== Exercise ==
Copy out each line of the data holding "type".

-- Opening Marker --

MNXR151000: acyl-CoA 6-desaturase

Reaction: (9Z,12Z,15Z,18Z,21Z)-tetracosapentaenoyl-CoA + 2 a reduced b-type cytochrome + O2 = (6Z,9Z,12Z,15Z,18Z,21Z)-tetracosahexaenoyl-CoA + 2 an oxidized b-type cytochrome + 2 H2O
Not balanced or not checked.
Compounds:
- (9Z,12Z,15Z,18Z,21Z)-tetracosapentaenoyl-CoA (MNXM1104016; chebi:74083), C45H68N7O17P3S, charge -4, SMILES CC/C=C\C/C=C\C/C=C\C/C=C\C/C=C\CCCCCCCC(=O)SCCNC(=O)CCNC(=O)[C@H](O)C(C)(C)COP(=O)([O-])OP(=O)([O-])OC[C@H]1O[C@@H](N2C=NC3=C2N=CN=C3N)[C@H](O)[C@@H]1OP(=O)([O-])[O-]
- a reduced b-type cytochrome (MNXM726611; metacycM:Cytochromes-B-Reduced), C34H30FeN4O4*, charge -2, SMILES [*][Fe-2]123N4C5=CC6=[N+]1C(=CC1=C(C=C)C(C)=C(C=C7C(C)=C(CCC(=O)[O-])C(=[N+]72)C=C4C(CCC(=O)[O-])=C5C)N13)C(C)=C6C=C
- O2 (MNXM735438; chebi:15379), O2, charge 0, SMILES O=O
- (6Z,9Z,12Z,15Z,18Z,21Z)-tetracosahexaenoyl-CoA (MNXM1104667; chebi:74086), C45H66N7O17P3S, charge -4, SMILES CC/C=C\C/C=C\C/C=C\C/C=C\C/C=C\C/C=C\CCCCC(=O)SCCNC(=O)CCNC(=O)[C@H](O)C(C)(C)COP(=O)([O-])OP(=O)([O-])OC[C@H]1O[C@@H](N2C=NC3=C2N=CN=C3N)[C@H](O)[C@@H]1OP(=O)([O-])[O-]
- an oxidized b-type cytochrome (MNXM726594; metacycM:Cytochromes-B-Oxidized), C34H30FeN4O4*, charge -1, SMILES [*][Fe-]123N4C5=CC6=[N+]1C(=CC1=C(C=C)C(C)=C(C=C7C(C)=C(CCC(=O)[O-])C(=[N+]72)C=C4C(CCC(=O)[O-])=C5C)N13)C(C)=C6C=C
- H2O (WATER; mnx:WATER), H2O, charge 0, SMILES [H]O[H]
EC numbers: 1.14.19.3 (acyl-CoA 6-desaturase)

The same reaction in each source database:
- MetaCyc RXN-16132: (9Z,12Z,15Z,18Z,21Z)-tetracosapentaenoyl-CoA + dioxygen + 2 a ferrocytochrome b5 + 2 H+ => (6Z,9Z,12Z,15Z,18Z,21Z)-tetracosahexaenoyl-CoA + 2 H2O + 2 a ferricytochrome b5
Bisphenol A: biotransformation pathway (enviPath, EAWAG-BBD)

Bisphenol A is widely used as a monomer for the production of polymers, such as epoxy resins and polycarbonate plastics. These plastics are used in many food and drink packaging applications. When the resins are inert materials, they are commonly used as lacquers to coat metal products such as food cans, bottle tops and water supply pipes. More information on this compound can be found at the Bisphenol A website from the Bisphenol A Global Industry Group and the Bisphenol A page at the Hormone Disrupting Compounds site. Bisphenol A is metabolized by a Gram-negative aerobic bacterium (strain MV1) via a novel pathway involving oxidative skeletal rearrangement. The metabolism involves two primary pathways: a minor pathway, in which Bisphenol A is first oxidized to a triol, and a major pathway, in which Bisphenol A is metabolized to form the intermediates 4-hydroxybenzoate and 4-hydroxyacetophenone that are converted to carbon dioxide and biomass ([http://www.ncbi.nlm.nih.gov/pubmed/8125948|Spivack et al., 1994]). Sphingobium xenophagium Bayram and Sphingomonas sp. strain TTNP3 can metabolize bisphenol A by an ipso-substitution mechanism that involves ring hydroxylation at the site of the substituent. This proposed hydroxylation product can be cleaved to form hydroquinone and a proposed 2-(4-hydroxyphenyl)-isopropyl cation. The cation can be transformed to 4-(2-hydroxypropan-2-yl)phenol, which can eliminate water to form 4-isopropenylphenol. 4-Isopropenylphenol can be reduced to 4-isopropylphenol. These are the reactions found in both organisms. There are other possible routes (not shown here), including formation of a 2-(4-hydroxyphenyl)-isopropyl anion instead of the cation, to the above products, and other side reactions occur in one organism or the other ([http://www.ncbi.nlm.nih.gov/pubmed/17886831|Gabriel et al., 2007], [http://www.ncbi.nlm.nih.gov/pubmed/17557840|Kolvenbach et al., 2007]). Sphingobium fuliginis TIK-1 can metabolize and grow on 4-isopropylphenol. S. fuliginis is proposed to hydroxylate 4-ispropylphenol to 4-isopropylcatechol, which is metabolized by a meta-cleavage pathway. 3-Methyl-2-butanone was the major degradation product observed ([http://www.ncbi.nlm.nih.gov/pubmed/20802076|Toyama et al., 2010]).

-- Closing Marker --

== Exercise response ==
Reaction: (9Z,12Z,15Z,18Z,21Z)-tetracosapentaenoyl-CoA + 2 a reduced b-type cytochrome + O2 = (6Z,9Z,12Z,15Z,18Z,21Z)-tetracosahexaenoyl-CoA + 2 an oxidized b-type cytochrome + 2 H2O
- a reduced b-type cytochrome (MNXM726611; metacycM:Cytochromes-B-Reduced), C34H30FeN4O4*, charge -2, SMILES [*][Fe-2]123N4C5=CC6=[N+]1C(=CC1=C(C=C)C(C)=C(C=C7C(C)=C(CCC(=O)[O-])C(=[N+]72)C=C4C(CCC(=O)[O-])=C5C)N13)C(C)=C6C=C
- an oxidized b-type cytochrome (MNXM726594; metacycM:Cytochromes-B-Oxidized), C34H30FeN4O4*, charge -1, SMILES [*][Fe-]123N4C5=CC6=[N+]1C(=CC1=C(C=C)C(C)=C(C=C7C(C)=C(CCC(=O)[O-])C(=[N+]72)C=C4C(CCC(=O)[O-])=C5C)N13)C(C)=C6C=C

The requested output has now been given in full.